- _GIVEN ENTRIES_

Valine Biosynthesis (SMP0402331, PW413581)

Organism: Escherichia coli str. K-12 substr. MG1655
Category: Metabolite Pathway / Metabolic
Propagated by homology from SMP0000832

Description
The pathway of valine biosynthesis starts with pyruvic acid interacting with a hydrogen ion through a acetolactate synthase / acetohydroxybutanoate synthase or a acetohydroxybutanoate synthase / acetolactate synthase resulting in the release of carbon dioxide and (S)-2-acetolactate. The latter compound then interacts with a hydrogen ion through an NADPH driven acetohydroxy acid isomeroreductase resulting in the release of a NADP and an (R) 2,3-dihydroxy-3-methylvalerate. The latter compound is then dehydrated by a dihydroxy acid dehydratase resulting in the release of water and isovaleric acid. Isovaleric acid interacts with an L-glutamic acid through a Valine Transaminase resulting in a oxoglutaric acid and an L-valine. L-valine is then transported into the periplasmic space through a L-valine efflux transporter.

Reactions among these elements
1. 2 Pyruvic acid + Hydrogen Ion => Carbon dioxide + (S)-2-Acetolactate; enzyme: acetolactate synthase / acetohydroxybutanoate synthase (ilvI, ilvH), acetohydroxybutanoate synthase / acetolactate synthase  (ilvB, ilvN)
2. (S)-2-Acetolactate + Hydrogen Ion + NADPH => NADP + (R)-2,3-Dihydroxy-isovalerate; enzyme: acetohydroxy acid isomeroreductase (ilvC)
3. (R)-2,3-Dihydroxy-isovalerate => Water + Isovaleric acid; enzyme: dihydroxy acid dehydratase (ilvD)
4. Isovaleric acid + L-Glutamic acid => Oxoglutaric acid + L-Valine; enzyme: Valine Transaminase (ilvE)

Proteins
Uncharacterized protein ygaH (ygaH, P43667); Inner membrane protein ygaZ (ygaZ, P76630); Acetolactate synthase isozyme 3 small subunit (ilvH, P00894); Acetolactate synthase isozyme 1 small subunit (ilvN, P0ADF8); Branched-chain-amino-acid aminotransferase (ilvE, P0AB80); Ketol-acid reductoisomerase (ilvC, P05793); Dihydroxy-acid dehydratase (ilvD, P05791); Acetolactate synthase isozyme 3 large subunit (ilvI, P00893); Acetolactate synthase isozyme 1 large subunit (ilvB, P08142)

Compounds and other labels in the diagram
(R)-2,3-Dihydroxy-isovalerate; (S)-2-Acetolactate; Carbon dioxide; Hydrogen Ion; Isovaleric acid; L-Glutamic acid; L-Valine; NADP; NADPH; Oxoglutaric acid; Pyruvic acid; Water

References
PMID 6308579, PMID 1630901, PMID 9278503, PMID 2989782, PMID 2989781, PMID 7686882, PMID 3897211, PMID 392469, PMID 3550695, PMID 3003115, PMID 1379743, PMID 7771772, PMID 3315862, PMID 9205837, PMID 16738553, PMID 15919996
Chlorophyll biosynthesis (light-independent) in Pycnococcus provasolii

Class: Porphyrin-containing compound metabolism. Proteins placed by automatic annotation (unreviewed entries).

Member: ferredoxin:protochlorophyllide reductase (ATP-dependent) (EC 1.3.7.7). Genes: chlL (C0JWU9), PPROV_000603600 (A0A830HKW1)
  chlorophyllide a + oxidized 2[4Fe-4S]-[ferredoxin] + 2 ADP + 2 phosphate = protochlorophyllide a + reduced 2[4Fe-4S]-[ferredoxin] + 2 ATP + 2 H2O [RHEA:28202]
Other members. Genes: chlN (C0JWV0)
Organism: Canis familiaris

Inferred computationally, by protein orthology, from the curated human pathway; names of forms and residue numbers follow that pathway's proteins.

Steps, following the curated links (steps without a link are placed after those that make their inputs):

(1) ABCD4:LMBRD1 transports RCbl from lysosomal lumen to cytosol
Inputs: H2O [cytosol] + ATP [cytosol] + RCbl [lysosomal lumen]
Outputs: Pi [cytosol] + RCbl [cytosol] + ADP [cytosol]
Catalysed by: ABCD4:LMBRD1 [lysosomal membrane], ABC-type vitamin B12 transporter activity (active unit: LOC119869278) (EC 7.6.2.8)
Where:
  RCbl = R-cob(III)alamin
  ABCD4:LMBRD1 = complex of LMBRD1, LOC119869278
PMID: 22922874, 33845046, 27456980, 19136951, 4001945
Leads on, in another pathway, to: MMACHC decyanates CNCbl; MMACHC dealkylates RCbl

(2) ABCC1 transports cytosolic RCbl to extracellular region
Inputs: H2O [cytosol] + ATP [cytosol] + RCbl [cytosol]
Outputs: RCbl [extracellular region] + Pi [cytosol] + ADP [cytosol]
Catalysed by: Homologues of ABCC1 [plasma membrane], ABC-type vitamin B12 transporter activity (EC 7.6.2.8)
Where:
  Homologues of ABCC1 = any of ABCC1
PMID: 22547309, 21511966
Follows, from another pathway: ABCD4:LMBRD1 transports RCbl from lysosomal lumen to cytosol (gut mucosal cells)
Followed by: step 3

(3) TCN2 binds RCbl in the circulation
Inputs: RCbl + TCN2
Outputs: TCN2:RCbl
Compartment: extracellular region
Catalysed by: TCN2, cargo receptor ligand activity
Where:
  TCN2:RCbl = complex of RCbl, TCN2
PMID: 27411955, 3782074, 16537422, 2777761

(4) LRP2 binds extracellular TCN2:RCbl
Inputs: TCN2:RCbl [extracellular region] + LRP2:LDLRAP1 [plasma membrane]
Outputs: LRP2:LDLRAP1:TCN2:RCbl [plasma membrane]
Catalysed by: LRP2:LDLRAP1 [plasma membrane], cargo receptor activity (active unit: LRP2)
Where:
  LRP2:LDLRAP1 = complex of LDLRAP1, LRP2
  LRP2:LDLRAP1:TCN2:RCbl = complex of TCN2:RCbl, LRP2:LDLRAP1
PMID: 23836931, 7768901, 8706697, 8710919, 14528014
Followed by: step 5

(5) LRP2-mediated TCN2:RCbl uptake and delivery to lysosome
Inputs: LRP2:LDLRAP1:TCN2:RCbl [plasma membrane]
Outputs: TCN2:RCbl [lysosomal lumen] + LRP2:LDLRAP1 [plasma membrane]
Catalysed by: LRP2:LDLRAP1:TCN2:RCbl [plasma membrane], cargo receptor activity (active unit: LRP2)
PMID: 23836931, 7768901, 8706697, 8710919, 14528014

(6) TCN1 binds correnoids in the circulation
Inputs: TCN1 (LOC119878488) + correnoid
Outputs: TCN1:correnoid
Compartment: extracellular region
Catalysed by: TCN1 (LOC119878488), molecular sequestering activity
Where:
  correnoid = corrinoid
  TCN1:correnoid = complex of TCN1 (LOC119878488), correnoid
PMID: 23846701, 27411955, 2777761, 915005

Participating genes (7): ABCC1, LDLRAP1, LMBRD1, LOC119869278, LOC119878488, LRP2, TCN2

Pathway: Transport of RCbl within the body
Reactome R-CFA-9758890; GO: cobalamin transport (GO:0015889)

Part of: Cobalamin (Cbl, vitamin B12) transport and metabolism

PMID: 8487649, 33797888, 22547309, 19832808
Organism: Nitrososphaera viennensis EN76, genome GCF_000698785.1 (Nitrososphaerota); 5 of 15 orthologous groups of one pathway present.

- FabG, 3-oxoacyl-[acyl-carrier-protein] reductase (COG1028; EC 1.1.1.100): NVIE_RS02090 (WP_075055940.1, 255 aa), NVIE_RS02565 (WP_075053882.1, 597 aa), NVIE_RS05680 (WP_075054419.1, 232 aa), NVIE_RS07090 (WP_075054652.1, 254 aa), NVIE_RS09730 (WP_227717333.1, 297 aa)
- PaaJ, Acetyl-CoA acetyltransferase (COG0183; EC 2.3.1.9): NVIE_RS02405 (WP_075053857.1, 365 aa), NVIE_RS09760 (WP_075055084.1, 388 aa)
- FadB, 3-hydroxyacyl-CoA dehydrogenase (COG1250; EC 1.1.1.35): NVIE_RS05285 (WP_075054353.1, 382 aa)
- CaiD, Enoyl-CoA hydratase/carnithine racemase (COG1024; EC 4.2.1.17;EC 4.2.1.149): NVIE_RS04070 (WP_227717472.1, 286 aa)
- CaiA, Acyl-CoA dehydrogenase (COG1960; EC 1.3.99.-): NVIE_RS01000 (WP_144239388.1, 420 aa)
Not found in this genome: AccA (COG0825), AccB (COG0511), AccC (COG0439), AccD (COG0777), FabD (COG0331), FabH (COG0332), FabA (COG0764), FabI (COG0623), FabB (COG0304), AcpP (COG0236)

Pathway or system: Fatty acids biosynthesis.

- _TASK STATEMENT_
The answer must consist of every line above that contains the word "Organism".

- _ANSWER AREA_
Organism: Escherichia coli str. K-12 substr. MG1655
Organism: Canis familiaris
Organism: Nitrososphaera viennensis EN76, genome GCF_000698785.1 (Nitrososphaerota); 5 of 15 orthologous groups of one pathway present.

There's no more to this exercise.